Russell: China's modest stimulus does not have a big impact on commodities.

China has largely promised to continue the mild stimulus policy of last year, despite hopes that China's annual parliament meeting would bring a significant economic boost and boost commodities. The announcement of a 5% economic growth goal and the promise to increase consumption and combat any negative effects of the trade war with the United States was encouraging.
The parliament meeting of this week was also far short of any sort of announcements of stimuli that could have given commodity markets confidence that China, as the largest buyer of natural resources in the world, will see a meaningful increase in imports by 2025.
What's likely to happen is that the same trends as in 2024 will continue, with some commodities performing better than others, but overall, the story remains one of modest growth.
Data from the first half of this year suggests that China's imports are continuing on their recent path.
LSEG Oil Research estimates that China's crude oil imports in February were 10.75 million barrels a day (bpd), up from January's 10.1 mbpd but down from the 2024 customs figure of 11,04 mbpd.
The government has encouraged consumers to switch to new energy vehicles, which can be either hybrids or full-electric vehicles.
The subsidy program for switching to NEVs as well as more efficient appliances in the home was expanded this year. This means that NEVs will continue to grow rapidly, and now account for more than half of all new car sales.
The news isn't good for those who hoped that the increased focus on consumer spending would lead to a stronger demand for steel.
In a draft report by the state planner, China revealed for the first time in the last five years a plan to reduce crude steel production in 2025.
The report did not specify the steel output target, but it is likely to be less than 1 billion tons. This is the level at which China's production of steel has fluctuated around since 2019.
China's imports will be affected if steel production drops from the 1,005 billion tons in 2024. These are the two main raw materials.
COAL, IRON ORE
China imports around 75% of the seaborne iron ore in the world, but they are not off to a good start by 2025.

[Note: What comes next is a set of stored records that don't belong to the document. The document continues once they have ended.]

Organism: Mus musculus
Source: miEAA, miRWalk Pathways mature

microRNAs (19):
mmu-let-7b-5p mmu-miR-106a-5p mmu-miR-106b-5p mmu-miR-122-5p mmu-miR-124-3p mmu-miR-132-3p mmu-miR-133b-3p mmu-miR-134-5p mmu-miR-15a-5p mmu-miR-17-5p mmu-miR-19b-3p mmu-miR-20a-5p mmu-miR-24-3p mmu-miR-340-5p mmu-miR-34b-5p mmu-miR-362-5p mmu-miR-425-5p mmu-miR-9-5p mmu-miR-93-5p

microRNA set: WP1498 Dopminergic Neurogenesis
FCN3 (Homo sapiens): relations recorded in curated interaction databases

FCN3 interacts with ACSL1 (BioGRID) [PMID 33961781]; ALB (IntAct) [PMID 22854970]; ART5 (BioGRID) [PMID 33961781]; B2M (IntAct) [PMID 27141819]; CBFB (BioGRID) [PMID 33961781]; CCDC47 (BioGRID) [PMID 33961781]; CDC42EP1 (BioGRID) [PMID 33961781]; CHPF2 (BioGRID) [PMID 33961781]; COL12A1 (BioGRID) [PMID 33961781]; COL14A1 (BioGRID) [PMID 33961781]; CR1 (IntAct) [PMID 23460739]; CRLF1 (BioGRID) [PMID 33961781]; DDX19B (BioGRID) [PMID 33961781]; DERL2 (BioGRID) [PMID 33961781]; DNAJC3 (BioGRID) [PMID 33961781]; DNM2 (BioGRID) [PMID 33961781]; ERFE (BioGRID) [PMID 33961781]; FCN2 (IntAct) [PMID 23785123, 32094208]; FN1 (IntAct) [PMID 27141819]; FUT11 (BioGRID) [PMID 33961781]; GALNS (BioGRID) [PMID 33961781]; GFPT2 (BioGRID) [PMID 33961781]; HLA-DRB3 (BioGRID) [PMID 33961781]; HOXD13 (BioGRID) [PMID 33961781]; HSPA5 (BioGRID) [PMID 33961781].
FCN3 interacts with IL17RA (BioGRID) [PMID 33961781]; KIRREL1 (BioGRID) [PMID 33961781]; MAP2K7 (BioGRID) [PMID 33961781]; MASP1 (IntAct/HPRD) [PMID 11907111, 19939495, 21035894, 22854970, 23785123]; MASP2 (IntAct/HPRD) [PMID 11907111, 23785123]; MBL2 (IntAct) [PMID 23785123]; METTL15 (BioGRID) [PMID 33961781]; MYO19 (BioGRID) [PMID 33961781]; OAF (BioGRID) [PMID 33961781]; P3H4 (BioGRID) [PMID 33961781]; PC (BioGRID) [PMID 33961781]; PCSK9 (BioGRID) [PMID 33961781]; POGLUT2 (BioGRID) [PMID 33961781]; POLD3 (BioGRID) [PMID 33961781]; PRKD2 (BioGRID) [PMID 33961781]; SAR1B (BioGRID) [PMID 33961781]; SFXN2 (BioGRID) [PMID 33961781]; SLC25A25 (BioGRID) [PMID 33961781]; SLC25A4 (BioGRID) [PMID 33961781]; SLC25A6 (BioGRID) [PMID 33961781]; SPG7 (BioGRID) [PMID 33961781]; TIMMDC1 (BioGRID) [PMID 33961781]; TUBA4A (BioGRID) [PMID 33961781]; TUBB3 (BioGRID) [PMID 33961781]; TUBB8 (BioGRID) [PMID 33961781].
FCN3 interacts with UMOD (IntAct) [PMID 32045104]; XRCC3 (BioGRID) [PMID 33961781].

Kpler estimates that February arrivals will be 83.92 millions tons, the lowest total since April 2019. This is down from 104.34 in January.
Imports may have been affected by the Lunar New Year holidays in February, but adding them to Kpler's estimate for January gives an average daily of 3,19 million tons over the first two month of the year. This is down from the 3.39 million tons of 2024.

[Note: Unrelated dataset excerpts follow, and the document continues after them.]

Gene set: Vaccinia virus soluble interferon-gamma receptor-like protein (gene: B8R)
Species: Homo sapiens
Database: Enrichr library Virus-Host PPI P-HIPSTer 2020
Set type: human proteins that interact, or are predicted to interact, with a virus or viral protein
Resource: http://phipster.org/

Genes (29):
- FASLG (Fas ligand)
- LILRB2 (leukocyte immunoglobulin like receptor B2)
- VCAM1 (vascular cell adhesion molecule 1)
- SRC (SRC proto-oncogene, non-receptor tyrosine kinase)
- EGFR (epidermal growth factor receptor)
- KIR3DS1 (killer cell immunoglobulin like receptor, three Ig domains and short cytoplasmic tail 1)
- SRPK2 (SRSF protein kinase 2)
- ESR1 (estrogen receptor 1)
- IFNG (interferon gamma)
- STAT1 (signal transducer and activator of transcription 1)
- SUMO2 (small ubiquitin like modifier 2)
- GRB2 (growth factor receptor bound protein 2)
- FN1 (fibronectin 1)
- EZR (ezrin)
- B2M (beta-2-microglobulin)
- F3 (coagulation factor III, tissue factor)
- BRCA1 (BRCA1 DNA repair associated)
- ARHGEF4 (Rho guanine nucleotide exchange factor 4)
- LILRB1 (leukocyte immunoglobulin like receptor B1)
- CD8A (CD8 subunit alpha)
- PFAS (phosphoribosylformylglycinamidine synthase)
- ATM (ATM serine/threonine kinase)
- STAT3 (signal transducer and activator of transcription 3)
- VARS1 (valyl-tRNA synthetase 1)
- DIAPH1 (diaphanous related formin 1)
- SMAD3 (SMAD family member 3)
- UBD (ubiquitin like modifier D)
- MSN (moesin)
- ITGA4 (integrin subunit alpha 4)
smooth muscle cell chemotaxis
Bos taurus, Gene Ontology annotations

The directed movement of a smooth muscle cell in response to an external stimulus.

Identifier: GO:0071670
Parent terms: is a smooth muscle cell migration; is a cell chemotaxis
Aspect: biological process
Evidence codes: IEA electronic annotation

Genes annotated directly (1):
- PDGFRB (platelet derived growth factor receptor beta): involved in, IEA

Kpler estimates that China's seaborne coal imports have fallen to 29.82 millions tons in 2025. This is the lowest level since February 2024, and is down from 35.9 million tons in January.
It is likely that the decline in coal imports reflects lower domestic fuel prices which have led to a rise in inventories, and a reduction of demand for imported fuel.

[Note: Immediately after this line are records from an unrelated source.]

hsa-mir-6752, hsa-mir-6753, hsa-mir-6754, hsa-mir-6755, hsa-mir-6756, hsa-mir-6757, hsa-mir-6759, hsa-mir-676, hsa-mir-6760, hsa-mir-6762, hsa-mir-6763, hsa-mir-6765, hsa-mir-6766, hsa-mir-6767, hsa-mir-6769a, hsa-mir-6769b, hsa-mir-6770-1, hsa-mir-6770-3, hsa-mir-6771, hsa-mir-6772, hsa-mir-6773, hsa-mir-6774, hsa-mir-6775, hsa-mir-6776, hsa-mir-6777,
hsa-mir-6778, hsa-mir-6779, hsa-mir-6780a, hsa-mir-6780b, hsa-mir-6781, hsa-mir-6782, hsa-mir-6783, hsa-mir-6784, hsa-mir-6785, hsa-mir-6787, hsa-mir-6789, hsa-mir-6791, hsa-mir-6793, hsa-mir-6794, hsa-mir-6796, hsa-mir-6797, hsa-mir-6798, hsa-mir-6799, hsa-mir-6800, hsa-mir-6801, hsa-mir-6802, hsa-mir-6803, hsa-mir-6804, hsa-mir-6805, hsa-mir-6806,
hsa-mir-6807, hsa-mir-6809, hsa-mir-6810, hsa-mir-6811, hsa-mir-6812, hsa-mir-6813, hsa-mir-6814, hsa-mir-6815, hsa-mir-6816, hsa-mir-6817, hsa-mir-6818, hsa-mir-6819, hsa-mir-6820, hsa-mir-6821, hsa-mir-6822, hsa-mir-6823, hsa-mir-6824, hsa-mir-6825, hsa-mir-6826, hsa-mir-6827, hsa-mir-6829, hsa-mir-6830, hsa-mir-6831, hsa-mir-6832, hsa-mir-6833,
hsa-mir-6834, hsa-mir-6836, hsa-mir-6837, hsa-mir-6838, hsa-mir-6839, hsa-mir-6841, hsa-mir-6842, hsa-mir-6843, hsa-mir-6844, hsa-mir-6845, hsa-mir-6846, hsa-mir-6847, hsa-mir-6848, hsa-mir-6849, hsa-mir-6850, hsa-mir-6851, hsa-mir-6852, hsa-mir-6853, hsa-mir-6854, hsa-mir-6855, hsa-mir-6856, hsa-mir-6857, hsa-mir-6859-1, hsa-mir-6859-3, hsa-mir-6860,
hsa-mir-6861, hsa-mir-6862-1, hsa-mir-6862-2, hsa-mir-6863, hsa-mir-6866, hsa-mir-6867, hsa-mir-6868, hsa-mir-6869, hsa-mir-6870, hsa-mir-6871, hsa-mir-6872, hsa-mir-6873, hsa-mir-6874, hsa-mir-6875, hsa-mir-6876, hsa-mir-6878, hsa-mir-6879, hsa-mir-6880, hsa-mir-6882, hsa-mir-6883, hsa-mir-6884, hsa-mir-6886, hsa-mir-6887, hsa-mir-6888, hsa-mir-6889,
hsa-mir-6890, hsa-mir-6891, hsa-mir-6894, hsa-mir-6895, hsa-mir-7-1, hsa-mir-7-3, hsa-mir-7106, hsa-mir-7107, hsa-mir-7109, hsa-mir-711, hsa-mir-7110, hsa-mir-7111, hsa-mir-7112, hsa-mir-7113, hsa-mir-7114, hsa-mir-7150, hsa-mir-7151, hsa-mir-7152, hsa-mir-7155, hsa-mir-7156, hsa-mir-7157, hsa-mir-7158, hsa-mir-7159, hsa-mir-7162, hsa-mir-7515,
hsa-mir-759, hsa-mir-760, hsa-mir-761, hsa-mir-762, hsa-mir-765, hsa-mir-766, hsa-mir-770, hsa-mir-7704, hsa-mir-7705, hsa-mir-7706, hsa-mir-7843, hsa-mir-7844, hsa-mir-7845, hsa-mir-7848, hsa-mir-7849, hsa-mir-7851, hsa-mir-7852, hsa-mir-7853, hsa-mir-7854, hsa-mir-7855, hsa-mir-7856, hsa-mir-7973-1, hsa-mir-7973-2, hsa-mir-7974, hsa-mir-7976,
hsa-mir-8053, hsa-mir-8055, hsa-mir-8057, hsa-mir-8059, hsa-mir-8063, hsa-mir-8064, hsa-mir-8066, hsa-mir-8067, hsa-mir-8068, hsa-mir-8070, hsa-mir-8072, hsa-mir-8073, hsa-mir-8074, hsa-mir-8077, hsa-mir-8079, hsa-mir-8080, hsa-mir-8081, hsa-mir-8082, hsa-mir-8085, hsa-mir-8086, hsa-mir-8087, hsa-mir-8089, hsa-mir-8485, hsa-mir-874, hsa-mir-877,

The announcements made by China this week were positive for commodities, especially those that are associated with energy transition.
In a Wednesday statement, the National Development and Reform Commission announced that China would develop new offshore wind farm and accelerate construction of "new energy bases" in the western desert areas of the country.
China's continued focus on renewable energy is good for its demand for metals like copper, aluminum and silver which are used in the manufacturing of solar panels.
The Shanghai exchange's copper contracts rose as early as Thursday morning, rising as much as 1.1 percent to 77.990 yuan (10,757) per ton. They are now up by 5.2% from the end of the last year. Aluminium futures were only up 0.5%.
The ongoing commitment to build renewable energy capacity in China and increase the share of NEVs is a reason for some optimism. However, the residential real estate sector continues to be a source of concern.
The potential impact of trade wars launched by Donald Trump's administration, which could slow down global growth and increase inflation, is a greater concern.